Mittwoch, 12. Juni 2013 - 21:00 Uhr

Filmmuseum

Eröffnungsfilm:
Jeder für sich und Gott gegen alle (1974)
Regie, Drehbuch: Werner Herzog; Kamera: Jörg Schmidt-Reitwein; Musik: Tommaso Albinoni, Johann Pachelbel, W.A. Mozart. Darsteller: Bruno S., Brigitte Mira, Walter Ladengast, Alfred Edel, Willy Semmelrogge, Herbert Achternbusch, Enno Patalas. 35mm, Farbe, 109 min

Kaspar Hauser, der im frühen 19. Jahrhundert in einem Gefängnis völlig isoliert, ohne Kontakt zu anderen Menschen aufwächst, dann ausgesetzt und wenige Jahre später ermordet wird, ist für Werner Herzog eine Figur, die noch nicht von Errungenschaften der Zivilisation und bürgerlichen Gesellschaft angekränkelt ist. Daran geht er auch zugrunde, verschwindet am Ende wieder in dem Dunkel, aus dem er gekommen ward. Für seine Gestaltung des historischen Falls greift der Filmemacher auf keine der unzähligen Bearbeitungen der berühmten Geschichte, sondern auf die Originalakten zu Leben und Leiden des rätselhaften Findlings zurück. Darin allerdings folgt er ganz Jakob Wassermann, dem Autor der bewegendsten litera­rischen Darstellung dieses Schicksals, der Kaspar Hausers fünf ­Jahre zu Nürnberg penibel nachgezeichnet hat – mit historischen und erfundenen Figuren, als Chronik, innerer Monolog, fingiertes Dokument. (B.M. / M.O.)

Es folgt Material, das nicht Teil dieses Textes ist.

Schematic illustration of the cytoprotective effects of dexamethasone in HK-2 cells
Dexamethasone Ameliorates Renal Ischemia-Reperfusion Injury. Sanjeev Kumar, et al. J Am Soc Nephrol. 2009 Nov;20(11):2412-2425. PMC2799171, F9

Schematic illustration of the cytoprotective effects of dexamethasone in HK-2 cells. Raf-1 and 14-3-3 proteins have been shown to colocalize with the GR multiprotein complex. Binding of the dexamethasone to the cytosolic GR causes release of heat shock proteins, activates the ligand–receptor complex, and triggers the translocation of the ligand receptor to the nucleus to subsequently elicit traditional genomic effects. In addition, the ligand–receptor interaction also rapidly activates the B-Raf/MEK/ERK 1/2 pathway, thereby exerting direct cytoprotective effects. It is possible that heat shock proteins or 14-3-3 proteins, both known mediators of Raf/MEK/ERK 1/2 signaling, provide the crosstalk. Dex, dexamethasone; GR, glucocorticoid receptor; hsp, heat shock protein. Block arrows denotes activation; dashed arrows suggest movement. ?? denotes possible role in activating the kinase cascade.

Automatic matches of the figure's words to Homo sapiens gene names (unchecked): MAPK1, MAP2K1, MAPK3, MAP2K2
   enzyme: 12-oxophytodienoate reductase [Zea mays], encoded by Zm00001d032049, opr8 (Zm00001d050107)
   enzyme: 12-oxophytodienoate reductase [Arabidopsis thaliana], encoded by AT1G76680; evidence: PMID 10872231. Note: Although OPR1 can act on 12-oxophytodienoic acid in vitro, it is not expected to be involved in jasmonic acid biosynthesis based on it low activity with this substrate. OPR3 is expected to be the functional enzyme in this biochemical pathway.
5. (9S,13S,15Z)-12-oxo-10,11-dihydrophyto-15-enoate + coenzyme A + ATP => 3-oxo-2-(cis-2'-pentenyl)-cyclopentane-1-octanoyl-CoA + AMP + pyrophosphate (EC 6.2.1; RXN-10695)
   enzyme: 3-oxo-2-(2'-[Z]-pentenyl)cyclopentane-1-octanoate CoA ligase [Arabidopsis thaliana], encoded by OPCL1 (AT1G20510)
6. 3-oxo-2-(cis-2'-pentenyl)-cyclopentane-1-octanoyl-CoA + dioxygen => 3-oxo-2-(cis-2'-pentenyl)-cyclopentane-1-(E-octa-2-enoyl)-CoA + hydrogen peroxide (EC 1.3.3.6; RXN-10696)
   enzyme: OPC8 acyl-CoA oxidase [Arabidopsis thaliana], encoded by ACX5 (AT2G35690); evidence: PMID 1693398. Note: ACX5 has the capacity to act in the JA biosynthetic pathway in plants lacking "ACX1: however, it seems that this enzyme contributes little to JA biosynthesis in leaves under normal conditions because JA levels are not noticeably reduced in acx5 mutants.
   enzyme: OPC8 acyl-CoA oxidase [Arabidopsis thaliana], encoded by ACX1 (AT4G16760); located in peroxisome; evidence: PMID 15743450. Note: Arabidopsis thaliana has six acyl-CoA oxidase (ACX) genes. In vitro enzyme assays have determined substrate specificities for ACX1 (long chain), ACX2 (very-long chain), ACX3 (medium chain) and ACX4 (short chain). In vivo studies of enzyme activities using each ACX mutants confirmed in vitro results. In vivo, ACX1 is primarily responsible for C16-C20 substrates, ACX3 for C12 and C14, and ACX4 for C4 and C6. Expressing ACX1 in Escherichia coli followed by enzyme assay indicated that ACX1 is active with both medium- and long-chain acyl-CoAs. The activity with mono-unsaturated acyl-CoAs is slightly higher than with saturated. ACX1 showed maximum activity with C14-CoA. In vivo study of ACX1 mutant indicated ACX1 is primarily responsible for C16-C20 substrates. Genetic evidence indicated a role of ACX1 and ACX5 in jasmonic acid biosynthesis.
   enzyme: OPC8 acyl-CoA oxidase [Solanum lycopersicum], encoded by ACX1A; located in peroxisome; evidence: PMID 15722469. Note: While wild type tomato leaves exhibits a rapid and transient increase in JA accumulation in response to mechanical wounding, the ACX1A mutant produced little JA. It provided genetic evidence that ACX1A is required for the majority of wound-induced JA biosynthesis in leaves. The mutant was also compromised in wound-induced defense response. In vitro activity assay using recombinant ACX1A clearly demonstrated OPC8-CoA as a preferred substrate. In addition, OPDA was also metabolized by ACX1A.
7. 3-oxo-2-(cis-2'-pentenyl)-cyclopentane-1-(E-octa-2-enoyl)-CoA + H2O => 3-oxo-2-(cis-2'-pentenyl)-cyclopentane-1-(3R-hydroxyoctanoyl)-CoA (EC 4.2.1; RXN-10697)
   enzyme: OPC8-trans-2-enoyl-CoA hydratase [Arabidopsis thaliana], encoded by AIM1 (AT4G29010)
8. NAD+ + 3-oxo-2-(cis-2'-pentenyl)-cyclopentane-1-(3R-hydroxyoctanoyl)-CoA => NADH + H+ + 3-oxo-2-(cis-2'-pentenyl)-cyclopentane-1-(3-oxooctanoyl)-CoA (EC 1.1.1; RXN-10698)
   enzyme: OPC8-3-hydroxyacyl-CoA dehydrogenase [Arabidopsis thaliana], encoded by AIM1 (AT4G29010)
9. 3-oxo-2-(cis-2'-pentenyl)-cyclopentane-1-(3-oxooctanoyl)-CoA + coenzyme A => 3-oxo-2-(cis-2'-pentenyl)-cyclopentane-1-hexanoyl-CoA + acetyl-CoA (EC 2.3.1.16; RXN-10699)
   enzyme: OPC8-3-ketoacyl-CoA thiolase [Arabidopsis thaliana], encoded by KAT2 (AT2G33150); located in mitochondrion, peroxisome
10. 3-oxo-2-(cis-2'-pentenyl)-cyclopentane-1-hexanoyl-CoA + dioxygen => 3-oxo-2-(cis-2'-pentenyl)-cyclopentane-1-(E-hexa-2-enoyl)-CoA + hydrogen peroxide (EC 1.3.3.6; RXN-10706)
   enzyme: OPC6 acyl-CoA oxidase [Arabidopsis thaliana], encoded by ACX5 (AT2G35690); evidence: PMID 1693398. Note: ACX5 has the capacity to act in the JA biosynthetic pathway in plants lacking "ACX1: however, it seems that this enzyme contributes little to JA biosynthesis in leaves under normal conditions because JA levels are not noticeably reduced in acx5 mutants.
   enzyme: OPC6 acyl-CoA oxidase [Arabidopsis thaliana], encoded by ACX1 (AT4G16760); located in peroxisome; evidence: PMID 15743450. Note: Arabidopsis thaliana has six acyl-CoA oxidase (ACX) genes. In vitro enzyme assays have determined substrate specificities for ACX1 (long chain), ACX2 (very-long chain), ACX3 (medium chain) and ACX4 (short chain). In vivo studies of enzyme activities using each ACX mutants confirmed in vitro results. In vivo, ACX1 is primarily responsible for C16-C20 substrates, ACX3 for C12 and C14, and ACX4 for C4 and C6. Expressing ACX1 in Escherichia coli followed by enzyme assay indicated that ACX1 is active with both medium- and long-chain acyl-CoAs. The activity with mono-unsaturated acyl-CoAs is slightly higher than with saturated. ACX1 showed maximum activity with C14-CoA. In vivo study of ACX1 mutant indicated ACX1 is primarily responsible for C16-C20 substrates. Genetic evidence indicated a role of ACX1 and ACX5 in jasmonic acid biosynthesis.
   enzyme: OPC6 acyl-CoA oxidase [Solanum lycopersicum], encoded by ACX1A; located in peroxisome; evidence: PMID 15722469. Note: While wild type tomato leaves exhibits a rapid and transient increase in JA accumulation in response to mechanical wounding, the ACX1A mutant produced little JA. It provided genetic evidence that ACX1A is required for the majority of wound-induced JA biosynthesis in leaves. The mutant was also compromised in wound-induced defense response. In vitro activity assay using recombinant ACX1A clearly demonstrated OPC8-CoA as a preferred substrate. In addition, OPDA was also metabolized by ACX1A.
11. 3-oxo-2-(cis-2'-pentenyl)-cyclopentane-1-(E-hexa-2-enoyl)-CoA + H2O => 3-oxo-2-(cis-2'-pentenyl)-cyclopentane-1-(3R-hydroxyhexanoyl)-CoA (EC 4.2.1; RXN-10704)
   enzyme: OPC6-trans-2-enoyl-CoA hydratase [Arabidopsis thaliana], encoded by AIM1 (AT4G29010)
12. NAD+ + 3-oxo-2-(cis-2'-pentenyl)-cyclopentane-1-(3R-hydroxyhexanoyl)-CoA => NADH + H+ + 3-oxo-2-(cis-2'-pentenyl)-cyclopentane-1-(3-oxohexanoyl)-CoA (EC 1.1.1; RXN-10702)
   enzyme: OPC6-3-hydroxyacyl-CoA dehydrogenase [Arabidopsis thaliana], encoded by AIM1 (AT4G29010)
13. 3-oxo-2-(cis-2'-pentenyl)-cyclopentane-1-(3-oxohexanoyl)-CoA + coenzyme A => 3-oxo-2-(cis-2'-pentenyl)-cyclopentane-1-butanoyl-CoA + acetyl-CoA (EC 2.3.1.16; RXN-10700)
   enzyme: OPC6-3-ketoacyl-CoA thiolase [Arabidopsis thaliana], encoded by KAT2 (AT2G33150); located in mitochondrion, peroxisome
14. 3-oxo-2-(cis-2'-pentenyl)-cyclopentane-1-butanoyl-CoA + dioxygen => 3-oxo-2-(cis-2'-pentenyl)-cyclopentane-1-(E-buta-2-enoyl)-CoA + hydrogen peroxide (EC 1.3.3.6; RXN-10707)
   enzyme: OPC4 acyl-CoA oxidase [Solanum lycopersicum], encoded by ACX1A; located in peroxisome; evidence: PMID 15722469. Note: While wild type tomato leaves exhibits a rapid and transient increase in JA accumulation in response to mechanical wounding, the ACX1A mutant produced little JA. It provided genetic evidence that ACX1A is required for the majority of wound-induced JA biosynthesis in leaves. The mutant was also compromised in wound-induced defense response. In vitro activity assay using recombinant ACX1A clearly demonstrated OPC8-CoA as a preferred substrate. In addition, OPDA was also metabolized by ACX1A.
15. 3-oxo-2-(cis-2'-pentenyl)-cyclopentane-1-(E-buta-2-enoyl)-CoA + H2O => 3-oxo-2-(cis-2'-pentenyl)-cyclopentane-1-(3R-hydroxybutanoyl)-CoA (EC 4.2.1; RXN-10705)
   enzyme: OPC4-trans-2-enoyl-CoA hydratase [Arabidopsis thaliana], encoded by AIM1 (AT4G29010)
16. NAD+ + 3-oxo-2-(cis-2'-pentenyl)-cyclopentane-1-(3R-hydroxybutanoyl)-CoA => NADH + H+ + 3-oxo-2-(cis-2'-pentenyl)-cyclopentane-1-(3-oxobutanoyl)-CoA (EC 1.1.1; RXN-10703)
   enzyme: OPC4-3-hydroxyacyl-CoA dehydrogenase [Arabidopsis thaliana], encoded by AIM1 (AT4G29010)
17. 3-oxo-2-(cis-2'-pentenyl)-cyclopentane-1-(3-oxobutanoyl)-CoA + coenzyme A => (+)-7-epi-jasmonoyl-CoA + acetyl-CoA (EC 2.3.1.16; RXN-10701)
   enzyme: OPC4-3-ketoacyl-CoA thiolase [Arabidopsis thaliana], encoded by KAT2 (AT2G33150); located in mitochondrion, peroxisome
18. (+)-7-epi-jasmonoyl-CoA + H2O => H+ + (+)-7-epi-jasmonate + coenzyme A (EC 3.1.2.20; RXN-10708)
   no enzyme is linked to this step in the database
19. (+)-7-epi-jasmonate <=> (-)-jasmonate (RXN-745; spontaneous)

Genes (19): RLL2, LOX2, Zm00001d003533, LOX3, Zm00001d053675, LOX4, LOX6, Zm00001d048021, CYP74A1, OPR3, Zm00001d032049, AT1G76680, opr8, OPCL1, ACX5, ACX1, ACX1A, AIM1, KAT2
# hypothetical protein (PA2600)

Organism: Pseudomonas aeruginosa PAO1
Location: Cytoplasmic
General function: oxidation-reduction process
Specific function: oxidoreductase activity, acting on paired donors, with incorporation or reduction of molecular oxygen
A KEGG ortholog group

## Reactions catalysed
- 4-Hydroxybutanoic acid + Acetyl-CoA <=> 4-Hydroxybutyryl-CoA + Acetate (R05336)

## Pathways
- Butanoate metabolism (map00650)
- Metabolic pathways (map01100)
- Carbon metabolism (map01200)

Name of this ortholog: 4-hydroxybutyrate CoA-transferase
KEGG ortholog K18122
Symbol: cat2, abfT
EC: 2.8.3.-

## References
- Gerhardt A et al. Fermentation of 4-aminobutyrate by Clostridium aminobutyricum: cloning of two genes involved in the formation and dehydration of 4-hydroxybutyryl-CoA. Arch Microbiol 174:189-99 (2000) PMID:11041350
- Scherf U and Buckel W. Purification and properties of 4-hydroxybutyrate coenzyme A transferase from Clostridium aminobutyricum. Appl Environ Microbiol 57:2699-702 (1991) PMID:1768145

Einführung von Brigitte Mayr & Michael Omasta mit einem Ausschnitt aus Der gelbe Stern. Die Judenverfolgung 1933–1945 (1980, Dieter Hildebrandt)

***

Das war ein Vorspiel nur, dort wo man Bücher Verbrennt, verbrennt man auch am Ende Menschen. (Heinrich Heine, Almansor, 1821)

Am 10. Mai 1933 fanden in Berlin und 17 anderen deutschen Städten öffentliche Bücherverbrennungen statt. Sie waren medienwirksamer Ausdruck der neuen Unkultur unter den Nazis. Bis weit in den Sommer hinein loderten die Feuer, in denen Werke von Hunderten jüdischen sowie politisch oder ästhetisch unerwünschten Schriftstel­lern und Wissenschaftlern vernichtet wurden. Zu den „verbrannten Dichtern“ gehörten: Karl Marx und Sigmund Freud, Bertha von Suttner und Albert Einstein, Else Lasker-Schüler und Walter Benjamin, Alfred Kerr und Ernst Toller, Maxim Gorki und Jack London, Erich Maria Remarque und Franz Werfel, Anna Seghers und Carl Zuckmayer, Nelly Sachs und Kurt Tucholsky, Irmgard Keun und ­Alfred Döblin, Egon Erwin Kisch und Joachim Ringelnatz.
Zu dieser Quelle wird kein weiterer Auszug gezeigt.